Records for this exercise:
=== Section Start ===

One subsystem of bin60.mdl (vicru93/Community-scale-metabolic-modelling-in-AD), a genome-scale metabolic model of an organism or community that the file does not name: 5 reactions and 10 genes.
The model file names no subsystems; reactions are grouped by the subsystem or pathway that their identifiers have in BiGG, VMH, KEGG or MetaCyc.

reaction | equation | compartment | EC | gene rule | PMID
(R)-Lactate:NAD+ oxidoreductase | NAD + D-Lactate <-> NADH + Pyruvate + H+ | cytosol | 1.1.1.28 | bin60.fa_assembly.RAST.CDS.1836_mRNA and bin60.fa_assembly.RAST.CDS.1836 | -
ATP:pyruvate,phosphate phosphotransferase | ATP + Phosphate + Pyruvate -> PPi + AMP + Phosphoenolpyruvate + 2 H+ | cytosol | 2.7.9.1 | bin60.fa_assembly.RAST.CDS.3454_mRNA and bin60.fa_assembly.RAST.CDS.3454 | -
(S)-malate:NAD+ oxidoreductase (decarboxylating) | NAD + L-Malate -> NADH + CO2 + Pyruvate | cytosol | 1.1.1.38, 1.1.1.39 | bin60.fa_assembly.RAST.CDS.3296 and bin60.fa_assembly.RAST.CDS.3296_mRNA | -
Acetyl phosphate phosphohydrolase | H2O + Acetylphosphate -> Phosphate + Acetate + H+ | cytosol | 3.6.1.7 | bin60.fa_assembly.RAST.CDS.143_mRNA and bin60.fa_assembly.RAST.CDS.143 | -
(R)-S-Lactoylglutathione methylglyoxal-lyase (isomerizing) | (R)-S-Lactoylglutathione <-> GSH + 2-Oxopropanal | cytosol | 4.4.1.5 | bin60.fa_assembly.RAST.CDS.1872_mRNA and bin60.fa_assembly.RAST.CDS.1872 | -

Subsystem: Pyruvate metabolism
One subsystem of Andres (Talon-Jost/SynCom), a genome-scale metabolic model of an organism or community that the file does not name: 4 reactions and 2 genes.

reaction | equation | compartment | EC | gene rule | PMID
myristate-[acyl-carrier-protein] ligase | ATP + ACP + Myristic acid → PPi + H+ + AMP + Myristoyl-ACP | cytosol | 6.2.1.20 | gnl_DSMZ_unitig_0_quiver_consensus_2943202_2944818 or gnl_DSMZ_unitig_0_quiver_consensus_4832638_4830944 | -
laurate-[acyl-carrier-protein] ligase | ATP + ACP + ddca → PPi + H+ + AMP + Dodecanoyl-ACP | cytosol | 6.2.1.20 | gnl_DSMZ_unitig_0_quiver_consensus_2943202_2944818 or gnl_DSMZ_unitig_0_quiver_consensus_4832638_4830944 | -
acyl-[acyl-carrier-protein] synthetase  (n-C10:0) | ATP + ACP + Decanoate → PPi + H+ + AMP + Decanoyl-ACP | cytosol | 6.2.1.20 | gnl_DSMZ_unitig_0_quiver_consensus_2943202_2944818 or gnl_DSMZ_unitig_0_quiver_consensus_4832638_4830944 | -
acyl-[acyl-carrier-protein] synthetase  (n-C8:0) | ATP + ACP + octanoate → PPi + H+ + AMP + Octanoyl-ACP | cytosol | 6.2.1.20 | gnl_DSMZ_unitig_0_quiver_consensus_2943202_2944818 or gnl_DSMZ_unitig_0_quiver_consensus_4832638_4830944 | -

Genes: gnl_DSMZ_unitig_0_quiver_consensus_2943202_2944818, gnl_DSMZ_unitig_0_quiver_consensus_4832638_4830944

Subsystem: heptadecane biosynthesis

=== Section End ===

Exercise requirements:
Return exactly the opening lines of the listing above, ending with the line that has "(R)-Lactate:NAD+ oxidoreductase |".

Reply:
One subsystem of bin60.mdl (vicru93/Community-scale-metabolic-modelling-in-AD), a genome-scale metabolic model of an organism or community that the file does not name: 5 reactions and 10 genes.
The model file names no subsystems; reactions are grouped by the subsystem or pathway that their identifiers have in BiGG, VMH, KEGG or MetaCyc.

reaction | equation | compartment | EC | gene rule | PMID
(R)-Lactate:NAD+ oxidoreductase | NAD + D-Lactate <-> NADH + Pyruvate + H+ | cytosol | 1.1.1.28 | bin60.fa_assembly.RAST.CDS.1836_mRNA and bin60.fa_assembly.RAST.CDS.1836 | -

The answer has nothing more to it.